* [Material provided]:

Tyrosine metabolism
- 5-Carboxymethyl-2-hydroxymuconate => 5-Carboxy-2-oxohept-3-enedioate in the cytosol. 5 carboxymethyl 2 hydroxymuconate delta isomerase (EC 5.3.3.10), no gene assigned.
- 2-Hydroxyhepta-2-4-dienedioate <=> 2-Oxohept-3-ene-1,7-dioate in the cytosol. 2-hydroxyhepta-2,4-diene-1,7-dioate isomerase, encoded by WP_013377384.1.

Nucleotides
- DAMP + DATP <=> 2 DADP in the cytosol. Adenylate kinase (d form), encoded by WP_002614790.1.
- ATP + H+ + Sulfate => Adenosine 5'-phosphosulfate + Diphosphate in the cytosol. Sulfate adenylyltransferase (EC 2.7.7.4), encoded by WP_002618211.1 and WP_002618213.1.

Coenzymes and prosthetic groups
- 5-amino-1-(5-phospho-D-ribosyl)imidazole + H2O => 4-Amino-5-hydroxymethyl-2-methylpyrimidine + Glycolaldehyde + 0.5 O2 + Phosphate in the cytosol. 4 amino 5 hydroxymethyl 2 methylpyrimidine synthetase, encoded by WP_002612974.1.

Purine metabolism (De novo)
- 5-amino-1-(5-phospho-D-ribosyl)imidazole + ATP + CO2 + H2O => 5-amino-1-(5-phospho-D-ribosyl)imidazole-4-carboxylate + ADP + 2 H+ + Phosphate in the cytosol. Phosphoribosylaminoimidazole carboxylase  ATP dependent, encoded by WP_002613502.1 and WP_037583345.1.

Glycerolipid metabolism
- D-Glyceraldehyde + H+ + NADPH => Glycerol + NADP+ in the cytosol. Alcohol dehydrogenase  glycerol  NADP (EC 1.1.1.72), encoded by WP_002610017.1 or WP_002615024.1.
- D-Glyceraldehyde + H2O + NAD+ => (R)-Glycerate + 2 H+ + NADH in the cytosol. D-Glyceraldehyde dehydrogenase (EC 1.2.1.3), encoded by WP_002615368.1 or WP_002615432.1 or WP_013376981.1.

1 2 Propanediol Catabolism
- H+ + NADH + Propanal <=> NAD+ + 1-Propanol in the cytosol. Alcohol dehydrogenase Propanal (EC 1.1.1.202), no gene assigned.
- CoA + NAD+ + Propanal <=> H+ + NADH + Propanoyl-CoA in the cytosol. Methylmalonate-semialdehyde dehydrogenase (propanol) (EC 1.2.1.87), encoded by WP_013373997.1.

Redox Metabolism
- Formaldehyde + H2O + NAD+ => Formate + 2 H+ + NADH in the cytosol. Aldehyde dehydrogenase  formaldehyde  NAD (EC 1.2.1.46), encoded by WP_002615432.1 or WP_041791594.1.

Tryptophan metabolism
- H2O + NAD+ + Indole 3 acetaldehyde => 2 H+ + NADH + Indole 3 acetate in the cytosol. Aldehyde dehydrogenase (indole-3-acetaldehyde, NAD) (EC 1.2.1.3), encoded by WP_002615432.1.
- 2-Oxoglutarate + L-Tryptophan <=> L-Glutamate + Indolepyruvate in the cytosol. Tryptophan transaminase (EC 2.6.1.27), encoded by WP_002615619.1 or WP_002617343.1.

Alternate Carbon and Nitrogen source, Amines and Polyamines Metabolism
- Betaine aldehyde + H2O + NADP+ => Glycine betaine + 2 H+ + NADPH in the cytosol. Betaine-aldehyde dehydrogenase (EC 1.2.1.8), encoded by WP_013374492.1.
- H2O + Choline sulfate => Choline + H+ + Sulfate in the cytosol. CHOLINE-SULFATASE-RXN (EC 3.1.6.6), encoded by WP_037584590.1.

Starch and sucrose metabolism
- H2O + Cellobiose => 2 D-Glucose in the cytosol. Beta-glucosidase (EC 3.2.1.74), encoded by WP_002616569.1 or WP_013376761.1.
- H2O + Maltose => 2 D-Glucose in the cytosol. Alpha glucosidase (EC 3.2.1.20), encoded by WP_002611315.1 or WP_002618262.1.

Other Amino Acid Metabolism
- Choline + NAD+ => Betaine aldehyde + H+ + NADH in the cytosol. Choline dehydrogenase (EC 1.1.1.1), encoded by WP_013377239.1.
- D-Alanine + H2O + O2 => Hydrogen peroxide + Ammonium + Pyruvate in the cytosol. D amino acid oxidase (EC 1.4.3.3), encoded by WP_002615633.1.

Other function
- Choline + FAD => Betaine aldehyde + FADH2 in the cytosol. Choline dehydrogenase  FAD dependent (EC 1.1.99.1), encoded by WP_037584171.1.

Purine metabolism
- ATP + Deoxyadenosine => ADP + DAMP + H+ in the cytosol. Deoxyadenosine kinase (EC 2.7.1.76), encoded by WP_013375893.1.
- ATP + Deoxyguanosine => ADP + DGMP + H+ in the cytosol. Deoxyguanosine kinase (EC 2.7.1.113, 2.7.1.145, 2.7.1.74), encoded by WP_037583019.1.

Secondary transporters
- 2-Dehydro-3-deoxy-D-gluconate [extracellular space] + H+ [extracellular space] <=> 2-Dehydro-3-deoxy-D-gluconate [cytosol] + H+ [cytosol]. 2-dehydro-3-deoxy-D-gluconate transport via proton symport, reversible, no gene assigned.
- H+ [extracellular space] + D-Sorbitol [extracellular space] => H+ [cytosol] + D-Sorbitol [cytosol]. D sorbitol transport in via proton symport, no gene assigned.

* [Task brief]: Every entry should be output exactly as written, please.

* [Answer to the problem]:
Tyrosine metabolism
- 5-Carboxymethyl-2-hydroxymuconate => 5-Carboxy-2-oxohept-3-enedioate in the cytosol. 5 carboxymethyl 2 hydroxymuconate delta isomerase (EC 5.3.3.10), no gene assigned.
- 2-Hydroxyhepta-2-4-dienedioate <=> 2-Oxohept-3-ene-1,7-dioate in the cytosol. 2-hydroxyhepta-2,4-diene-1,7-dioate isomerase, encoded by WP_013377384.1.

Nucleotides
- DAMP + DATP <=> 2 DADP in the cytosol. Adenylate kinase (d form), encoded by WP_002614790.1.
- ATP + H+ + Sulfate => Adenosine 5'-phosphosulfate + Diphosphate in the cytosol. Sulfate adenylyltransferase (EC 2.7.7.4), encoded by WP_002618211.1 and WP_002618213.1.

Coenzymes and prosthetic groups
- 5-amino-1-(5-phospho-D-ribosyl)imidazole + H2O => 4-Amino-5-hydroxymethyl-2-methylpyrimidine + Glycolaldehyde + 0.5 O2 + Phosphate in the cytosol. 4 amino 5 hydroxymethyl 2 methylpyrimidine synthetase, encoded by WP_002612974.1.

Purine metabolism (De novo)
- 5-amino-1-(5-phospho-D-ribosyl)imidazole + ATP + CO2 + H2O => 5-amino-1-(5-phospho-D-ribosyl)imidazole-4-carboxylate + ADP + 2 H+ + Phosphate in the cytosol. Phosphoribosylaminoimidazole carboxylase  ATP dependent, encoded by WP_002613502.1 and WP_037583345.1.

Glycerolipid metabolism
- D-Glyceraldehyde + H+ + NADPH => Glycerol + NADP+ in the cytosol. Alcohol dehydrogenase  glycerol  NADP (EC 1.1.1.72), encoded by WP_002610017.1 or WP_002615024.1.
- D-Glyceraldehyde + H2O + NAD+ => (R)-Glycerate + 2 H+ + NADH in the cytosol. D-Glyceraldehyde dehydrogenase (EC 1.2.1.3), encoded by WP_002615368.1 or WP_002615432.1 or WP_013376981.1.

1 2 Propanediol Catabolism
- H+ + NADH + Propanal <=> NAD+ + 1-Propanol in the cytosol. Alcohol dehydrogenase Propanal (EC 1.1.1.202), no gene assigned.
- CoA + NAD+ + Propanal <=> H+ + NADH + Propanoyl-CoA in the cytosol. Methylmalonate-semialdehyde dehydrogenase (propanol) (EC 1.2.1.87), encoded by WP_013373997.1.

Redox Metabolism
- Formaldehyde + H2O + NAD+ => Formate + 2 H+ + NADH in the cytosol. Aldehyde dehydrogenase  formaldehyde  NAD (EC 1.2.1.46), encoded by WP_002615432.1 or WP_041791594.1.

Tryptophan metabolism
- H2O + NAD+ + Indole 3 acetaldehyde => 2 H+ + NADH + Indole 3 acetate in the cytosol. Aldehyde dehydrogenase (indole-3-acetaldehyde, NAD) (EC 1.2.1.3), encoded by WP_002615432.1.
- 2-Oxoglutarate + L-Tryptophan <=> L-Glutamate + Indolepyruvate in the cytosol. Tryptophan transaminase (EC 2.6.1.27), encoded by WP_002615619.1 or WP_002617343.1.

Alternate Carbon and Nitrogen source, Amines and Polyamines Metabolism
- Betaine aldehyde + H2O + NADP+ => Glycine betaine + 2 H+ + NADPH in the cytosol. Betaine-aldehyde dehydrogenase (EC 1.2.1.8), encoded by WP_013374492.1.
- H2O + Choline sulfate => Choline + H+ + Sulfate in the cytosol. CHOLINE-SULFATASE-RXN (EC 3.1.6.6), encoded by WP_037584590.1.

Starch and sucrose metabolism
- H2O + Cellobiose => 2 D-Glucose in the cytosol. Beta-glucosidase (EC 3.2.1.74), encoded by WP_002616569.1 or WP_013376761.1.
- H2O + Maltose => 2 D-Glucose in the cytosol. Alpha glucosidase (EC 3.2.1.20), encoded by WP_002611315.1 or WP_002618262.1.

Other Amino Acid Metabolism
- Choline + NAD+ => Betaine aldehyde + H+ + NADH in the cytosol. Choline dehydrogenase (EC 1.1.1.1), encoded by WP_013377239.1.
- D-Alanine + H2O + O2 => Hydrogen peroxide + Ammonium + Pyruvate in the cytosol. D amino acid oxidase (EC 1.4.3.3), encoded by WP_002615633.1.

Other function
- Choline + FAD => Betaine aldehyde + FADH2 in the cytosol. Choline dehydrogenase  FAD dependent (EC 1.1.99.1), encoded by WP_037584171.1.

Purine metabolism
- ATP + Deoxyadenosine => ADP + DAMP + H+ in the cytosol. Deoxyadenosine kinase (EC 2.7.1.76), encoded by WP_013375893.1.
- ATP + Deoxyguanosine => ADP + DGMP + H+ in the cytosol. Deoxyguanosine kinase (EC 2.7.1.113, 2.7.1.145, 2.7.1.74), encoded by WP_037583019.1.

Secondary transporters
- 2-Dehydro-3-deoxy-D-gluconate [extracellular space] + H+ [extracellular space] <=> 2-Dehydro-3-deoxy-D-gluconate [cytosol] + H+ [cytosol]. 2-dehydro-3-deoxy-D-gluconate transport via proton symport, reversible, no gene assigned.
- H+ [extracellular space] + D-Sorbitol [extracellular space] => H+ [cytosol] + D-Sorbitol [cytosol]. D sorbitol transport in via proton symport, no gene assigned.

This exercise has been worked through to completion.